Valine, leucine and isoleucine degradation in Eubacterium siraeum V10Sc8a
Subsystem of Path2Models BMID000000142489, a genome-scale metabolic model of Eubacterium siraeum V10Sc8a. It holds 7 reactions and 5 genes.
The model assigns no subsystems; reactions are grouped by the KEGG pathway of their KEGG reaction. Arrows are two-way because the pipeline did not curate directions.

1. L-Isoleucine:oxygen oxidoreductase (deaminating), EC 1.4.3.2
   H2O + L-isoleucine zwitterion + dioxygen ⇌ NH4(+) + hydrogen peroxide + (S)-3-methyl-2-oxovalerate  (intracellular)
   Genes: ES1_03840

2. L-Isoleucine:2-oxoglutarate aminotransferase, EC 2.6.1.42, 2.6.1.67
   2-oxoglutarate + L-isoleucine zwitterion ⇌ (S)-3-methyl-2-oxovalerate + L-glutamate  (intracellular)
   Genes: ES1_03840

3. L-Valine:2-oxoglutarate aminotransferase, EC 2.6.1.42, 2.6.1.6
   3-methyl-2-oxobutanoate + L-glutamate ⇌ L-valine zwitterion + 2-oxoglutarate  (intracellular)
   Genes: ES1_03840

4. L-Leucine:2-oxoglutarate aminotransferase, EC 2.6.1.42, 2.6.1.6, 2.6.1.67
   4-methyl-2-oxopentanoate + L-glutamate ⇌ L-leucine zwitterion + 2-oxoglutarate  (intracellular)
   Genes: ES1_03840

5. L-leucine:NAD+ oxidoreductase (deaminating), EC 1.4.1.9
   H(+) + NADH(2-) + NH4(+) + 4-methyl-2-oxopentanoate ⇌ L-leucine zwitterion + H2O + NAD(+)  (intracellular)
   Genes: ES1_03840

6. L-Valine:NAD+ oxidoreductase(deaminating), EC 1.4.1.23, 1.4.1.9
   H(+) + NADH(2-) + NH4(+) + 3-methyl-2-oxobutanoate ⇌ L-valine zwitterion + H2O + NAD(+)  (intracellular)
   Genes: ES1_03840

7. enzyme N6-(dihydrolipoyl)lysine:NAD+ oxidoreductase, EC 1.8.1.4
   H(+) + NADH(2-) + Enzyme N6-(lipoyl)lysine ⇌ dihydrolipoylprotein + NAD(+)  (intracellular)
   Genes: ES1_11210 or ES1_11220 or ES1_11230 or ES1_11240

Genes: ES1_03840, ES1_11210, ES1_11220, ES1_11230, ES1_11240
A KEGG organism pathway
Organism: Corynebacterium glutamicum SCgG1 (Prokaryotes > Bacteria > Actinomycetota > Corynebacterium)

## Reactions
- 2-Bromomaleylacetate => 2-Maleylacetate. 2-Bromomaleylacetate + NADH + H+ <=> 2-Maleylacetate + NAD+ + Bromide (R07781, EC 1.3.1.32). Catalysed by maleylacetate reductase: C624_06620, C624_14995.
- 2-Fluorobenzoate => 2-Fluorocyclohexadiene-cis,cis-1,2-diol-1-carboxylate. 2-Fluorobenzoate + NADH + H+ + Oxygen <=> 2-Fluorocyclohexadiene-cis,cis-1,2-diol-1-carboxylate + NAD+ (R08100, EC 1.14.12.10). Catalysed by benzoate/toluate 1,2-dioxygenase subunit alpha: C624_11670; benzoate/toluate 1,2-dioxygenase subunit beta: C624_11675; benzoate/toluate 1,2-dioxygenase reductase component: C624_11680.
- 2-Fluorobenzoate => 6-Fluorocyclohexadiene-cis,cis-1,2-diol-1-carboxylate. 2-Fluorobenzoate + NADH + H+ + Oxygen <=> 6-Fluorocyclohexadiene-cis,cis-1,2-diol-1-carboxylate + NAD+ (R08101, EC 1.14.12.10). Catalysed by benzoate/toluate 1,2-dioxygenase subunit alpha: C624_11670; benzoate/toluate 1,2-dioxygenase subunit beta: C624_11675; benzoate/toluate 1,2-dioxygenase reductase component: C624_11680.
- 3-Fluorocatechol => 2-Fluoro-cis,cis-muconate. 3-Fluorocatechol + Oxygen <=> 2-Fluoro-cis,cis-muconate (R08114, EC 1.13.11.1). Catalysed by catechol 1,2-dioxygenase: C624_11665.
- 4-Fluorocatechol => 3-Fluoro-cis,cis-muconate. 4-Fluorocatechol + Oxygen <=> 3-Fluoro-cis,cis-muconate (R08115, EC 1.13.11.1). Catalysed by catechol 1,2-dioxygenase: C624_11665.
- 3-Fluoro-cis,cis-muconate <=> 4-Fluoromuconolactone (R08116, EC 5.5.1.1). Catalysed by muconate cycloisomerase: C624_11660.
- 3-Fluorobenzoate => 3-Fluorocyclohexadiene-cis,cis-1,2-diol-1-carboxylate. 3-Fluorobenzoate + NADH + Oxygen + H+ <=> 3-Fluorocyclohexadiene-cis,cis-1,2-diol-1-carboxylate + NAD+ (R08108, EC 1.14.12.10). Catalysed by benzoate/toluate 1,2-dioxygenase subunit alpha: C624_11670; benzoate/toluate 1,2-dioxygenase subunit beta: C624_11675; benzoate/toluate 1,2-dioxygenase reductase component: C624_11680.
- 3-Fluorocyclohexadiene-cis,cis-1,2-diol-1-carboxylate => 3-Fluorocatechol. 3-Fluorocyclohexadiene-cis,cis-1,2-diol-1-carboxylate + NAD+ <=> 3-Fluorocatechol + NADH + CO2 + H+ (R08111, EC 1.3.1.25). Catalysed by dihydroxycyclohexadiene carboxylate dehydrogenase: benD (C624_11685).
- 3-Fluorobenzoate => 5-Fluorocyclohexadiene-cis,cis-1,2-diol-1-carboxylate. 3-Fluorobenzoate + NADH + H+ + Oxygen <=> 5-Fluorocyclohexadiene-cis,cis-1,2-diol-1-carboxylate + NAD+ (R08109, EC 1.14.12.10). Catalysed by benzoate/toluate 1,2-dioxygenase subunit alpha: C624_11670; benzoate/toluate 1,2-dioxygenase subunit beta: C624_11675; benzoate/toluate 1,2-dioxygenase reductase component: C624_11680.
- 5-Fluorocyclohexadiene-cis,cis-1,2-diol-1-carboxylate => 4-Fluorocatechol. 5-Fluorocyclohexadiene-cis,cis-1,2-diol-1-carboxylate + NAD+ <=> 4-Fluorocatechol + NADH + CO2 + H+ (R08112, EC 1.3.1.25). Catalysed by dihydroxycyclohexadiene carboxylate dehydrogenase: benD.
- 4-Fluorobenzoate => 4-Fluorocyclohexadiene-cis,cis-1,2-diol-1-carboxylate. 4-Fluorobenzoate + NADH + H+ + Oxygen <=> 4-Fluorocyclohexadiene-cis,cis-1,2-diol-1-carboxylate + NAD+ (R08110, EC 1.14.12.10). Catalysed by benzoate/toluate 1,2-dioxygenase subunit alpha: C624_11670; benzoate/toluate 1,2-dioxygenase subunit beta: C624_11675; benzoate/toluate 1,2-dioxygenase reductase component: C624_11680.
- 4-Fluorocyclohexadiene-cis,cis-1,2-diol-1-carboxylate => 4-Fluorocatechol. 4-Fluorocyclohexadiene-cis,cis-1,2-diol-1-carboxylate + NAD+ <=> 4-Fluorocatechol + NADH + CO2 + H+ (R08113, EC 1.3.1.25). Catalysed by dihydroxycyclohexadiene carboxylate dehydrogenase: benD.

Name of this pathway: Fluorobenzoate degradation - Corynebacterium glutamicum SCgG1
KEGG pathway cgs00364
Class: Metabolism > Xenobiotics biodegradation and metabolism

------------------------------------

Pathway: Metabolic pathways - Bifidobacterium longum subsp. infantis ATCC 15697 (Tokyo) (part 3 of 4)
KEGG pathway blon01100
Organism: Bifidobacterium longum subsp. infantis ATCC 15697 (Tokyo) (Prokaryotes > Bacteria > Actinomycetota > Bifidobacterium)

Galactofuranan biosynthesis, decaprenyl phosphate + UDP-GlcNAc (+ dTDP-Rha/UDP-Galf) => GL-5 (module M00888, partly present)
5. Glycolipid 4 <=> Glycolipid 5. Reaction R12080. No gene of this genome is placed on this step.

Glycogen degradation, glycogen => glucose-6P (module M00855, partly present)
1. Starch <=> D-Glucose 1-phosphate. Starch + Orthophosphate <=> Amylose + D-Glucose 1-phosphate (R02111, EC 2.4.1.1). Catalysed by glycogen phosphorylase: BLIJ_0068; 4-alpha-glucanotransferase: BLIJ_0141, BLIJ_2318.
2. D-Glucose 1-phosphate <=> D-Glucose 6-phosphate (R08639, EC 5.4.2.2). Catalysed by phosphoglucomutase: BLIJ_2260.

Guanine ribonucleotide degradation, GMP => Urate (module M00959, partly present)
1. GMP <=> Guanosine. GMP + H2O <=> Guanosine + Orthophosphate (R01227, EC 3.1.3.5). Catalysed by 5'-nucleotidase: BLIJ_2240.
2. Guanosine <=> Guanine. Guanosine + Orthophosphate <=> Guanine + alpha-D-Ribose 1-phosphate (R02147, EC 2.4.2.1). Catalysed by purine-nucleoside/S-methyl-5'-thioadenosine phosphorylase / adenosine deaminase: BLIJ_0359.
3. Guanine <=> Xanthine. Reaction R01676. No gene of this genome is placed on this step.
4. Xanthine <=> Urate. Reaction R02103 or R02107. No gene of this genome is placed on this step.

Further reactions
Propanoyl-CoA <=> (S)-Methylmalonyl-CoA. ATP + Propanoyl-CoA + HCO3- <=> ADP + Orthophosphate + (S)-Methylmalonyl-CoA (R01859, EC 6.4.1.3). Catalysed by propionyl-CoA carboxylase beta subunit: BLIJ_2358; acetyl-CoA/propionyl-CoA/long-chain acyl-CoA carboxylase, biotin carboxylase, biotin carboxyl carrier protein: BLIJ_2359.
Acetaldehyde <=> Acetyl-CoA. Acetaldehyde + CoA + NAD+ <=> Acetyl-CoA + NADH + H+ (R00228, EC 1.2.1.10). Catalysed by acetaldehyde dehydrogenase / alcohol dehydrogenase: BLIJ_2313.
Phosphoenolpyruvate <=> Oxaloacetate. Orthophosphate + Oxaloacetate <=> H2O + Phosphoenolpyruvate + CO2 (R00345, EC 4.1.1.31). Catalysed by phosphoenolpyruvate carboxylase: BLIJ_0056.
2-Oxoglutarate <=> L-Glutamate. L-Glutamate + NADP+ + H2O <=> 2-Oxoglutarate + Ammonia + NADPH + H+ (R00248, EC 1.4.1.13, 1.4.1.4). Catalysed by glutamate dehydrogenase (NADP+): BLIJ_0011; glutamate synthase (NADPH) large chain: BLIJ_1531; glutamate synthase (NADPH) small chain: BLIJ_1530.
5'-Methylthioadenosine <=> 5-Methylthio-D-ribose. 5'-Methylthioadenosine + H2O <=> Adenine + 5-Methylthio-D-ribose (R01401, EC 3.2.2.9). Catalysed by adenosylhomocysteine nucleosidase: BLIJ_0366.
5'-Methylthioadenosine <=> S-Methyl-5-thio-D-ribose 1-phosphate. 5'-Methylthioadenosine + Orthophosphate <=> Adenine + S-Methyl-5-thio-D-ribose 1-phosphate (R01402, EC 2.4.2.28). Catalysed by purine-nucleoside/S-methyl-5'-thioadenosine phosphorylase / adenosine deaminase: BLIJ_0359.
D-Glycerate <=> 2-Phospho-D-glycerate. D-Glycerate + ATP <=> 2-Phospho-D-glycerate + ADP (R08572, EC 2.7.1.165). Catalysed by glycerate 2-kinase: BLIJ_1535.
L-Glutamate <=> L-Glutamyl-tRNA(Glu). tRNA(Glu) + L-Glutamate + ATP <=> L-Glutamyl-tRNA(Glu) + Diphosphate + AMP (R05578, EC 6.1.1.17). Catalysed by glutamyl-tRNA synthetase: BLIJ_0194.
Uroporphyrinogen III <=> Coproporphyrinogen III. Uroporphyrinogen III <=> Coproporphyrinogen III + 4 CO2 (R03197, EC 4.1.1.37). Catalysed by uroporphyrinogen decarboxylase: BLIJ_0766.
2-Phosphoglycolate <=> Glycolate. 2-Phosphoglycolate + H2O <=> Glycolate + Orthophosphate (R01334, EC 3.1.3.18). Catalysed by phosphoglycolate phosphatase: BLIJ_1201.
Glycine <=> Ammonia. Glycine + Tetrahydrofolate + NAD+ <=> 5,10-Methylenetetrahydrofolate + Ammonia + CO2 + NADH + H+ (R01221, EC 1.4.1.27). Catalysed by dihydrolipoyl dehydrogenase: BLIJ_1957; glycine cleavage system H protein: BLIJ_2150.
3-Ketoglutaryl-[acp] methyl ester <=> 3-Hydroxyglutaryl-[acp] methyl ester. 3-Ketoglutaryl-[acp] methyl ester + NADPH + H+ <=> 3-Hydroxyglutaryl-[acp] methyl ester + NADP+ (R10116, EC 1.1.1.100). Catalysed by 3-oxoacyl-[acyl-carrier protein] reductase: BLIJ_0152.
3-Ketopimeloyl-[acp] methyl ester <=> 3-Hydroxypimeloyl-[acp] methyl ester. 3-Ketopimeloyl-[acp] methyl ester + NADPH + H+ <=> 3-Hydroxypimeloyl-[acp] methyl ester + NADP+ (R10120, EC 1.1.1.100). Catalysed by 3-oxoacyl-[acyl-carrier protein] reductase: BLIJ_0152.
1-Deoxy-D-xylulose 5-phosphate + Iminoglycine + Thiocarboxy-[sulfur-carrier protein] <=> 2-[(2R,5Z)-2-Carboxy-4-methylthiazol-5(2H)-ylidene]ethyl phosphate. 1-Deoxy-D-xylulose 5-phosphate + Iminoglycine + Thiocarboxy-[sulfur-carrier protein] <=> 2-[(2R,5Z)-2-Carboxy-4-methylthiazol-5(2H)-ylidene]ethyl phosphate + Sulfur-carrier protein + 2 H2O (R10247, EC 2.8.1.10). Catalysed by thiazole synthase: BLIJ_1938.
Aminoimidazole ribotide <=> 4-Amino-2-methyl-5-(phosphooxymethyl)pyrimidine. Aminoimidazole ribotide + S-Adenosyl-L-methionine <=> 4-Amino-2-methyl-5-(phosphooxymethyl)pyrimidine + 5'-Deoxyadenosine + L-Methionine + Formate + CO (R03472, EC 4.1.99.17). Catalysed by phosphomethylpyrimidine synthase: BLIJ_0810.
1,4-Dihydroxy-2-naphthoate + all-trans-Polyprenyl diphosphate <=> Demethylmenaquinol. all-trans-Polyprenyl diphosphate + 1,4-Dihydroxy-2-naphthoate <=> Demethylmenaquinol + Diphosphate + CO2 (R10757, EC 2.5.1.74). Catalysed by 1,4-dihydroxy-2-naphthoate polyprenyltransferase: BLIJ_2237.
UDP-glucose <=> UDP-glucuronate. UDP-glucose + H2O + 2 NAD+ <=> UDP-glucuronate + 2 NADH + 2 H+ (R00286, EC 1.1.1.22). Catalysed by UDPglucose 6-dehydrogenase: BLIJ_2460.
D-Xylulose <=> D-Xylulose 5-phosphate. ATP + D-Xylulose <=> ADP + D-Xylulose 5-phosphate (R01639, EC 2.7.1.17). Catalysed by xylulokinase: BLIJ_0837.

------------------------------------

# Exercise
Reproduce exactly the entries above, limited to the lines from the one with "The model assigns" through the one with "## Reactions", both included.

# Exercise solution
The model assigns no subsystems; reactions are grouped by the KEGG pathway of their KEGG reaction. Arrows are two-way because the pipeline did not curate directions.

1. L-Isoleucine:oxygen oxidoreductase (deaminating), EC 1.4.3.2
   H2O + L-isoleucine zwitterion + dioxygen ⇌ NH4(+) + hydrogen peroxide + (S)-3-methyl-2-oxovalerate  (intracellular)
   Genes: ES1_03840

2. L-Isoleucine:2-oxoglutarate aminotransferase, EC 2.6.1.42, 2.6.1.67
   2-oxoglutarate + L-isoleucine zwitterion ⇌ (S)-3-methyl-2-oxovalerate + L-glutamate  (intracellular)
   Genes: ES1_03840

3. L-Valine:2-oxoglutarate aminotransferase, EC 2.6.1.42, 2.6.1.6
   3-methyl-2-oxobutanoate + L-glutamate ⇌ L-valine zwitterion + 2-oxoglutarate  (intracellular)
   Genes: ES1_03840

4. L-Leucine:2-oxoglutarate aminotransferase, EC 2.6.1.42, 2.6.1.6, 2.6.1.67
   4-methyl-2-oxopentanoate + L-glutamate ⇌ L-leucine zwitterion + 2-oxoglutarate  (intracellular)
   Genes: ES1_03840

5. L-leucine:NAD+ oxidoreductase (deaminating), EC 1.4.1.9
   H(+) + NADH(2-) + NH4(+) + 4-methyl-2-oxopentanoate ⇌ L-leucine zwitterion + H2O + NAD(+)  (intracellular)
   Genes: ES1_03840

6. L-Valine:NAD+ oxidoreductase(deaminating), EC 1.4.1.23, 1.4.1.9
   H(+) + NADH(2-) + NH4(+) + 3-methyl-2-oxobutanoate ⇌ L-valine zwitterion + H2O + NAD(+)  (intracellular)
   Genes: ES1_03840

7. enzyme N6-(dihydrolipoyl)lysine:NAD+ oxidoreductase, EC 1.8.1.4
   H(+) + NADH(2-) + Enzyme N6-(lipoyl)lysine ⇌ dihydrolipoylprotein + NAD(+)  (intracellular)
   Genes: ES1_11210 or ES1_11220 or ES1_11230 or ES1_11240

Genes: ES1_03840, ES1_11210, ES1_11220, ES1_11230, ES1_11240
A KEGG organism pathway
Organism: Corynebacterium glutamicum SCgG1 (Prokaryotes > Bacteria > Actinomycetota > Corynebacterium)

## Reactions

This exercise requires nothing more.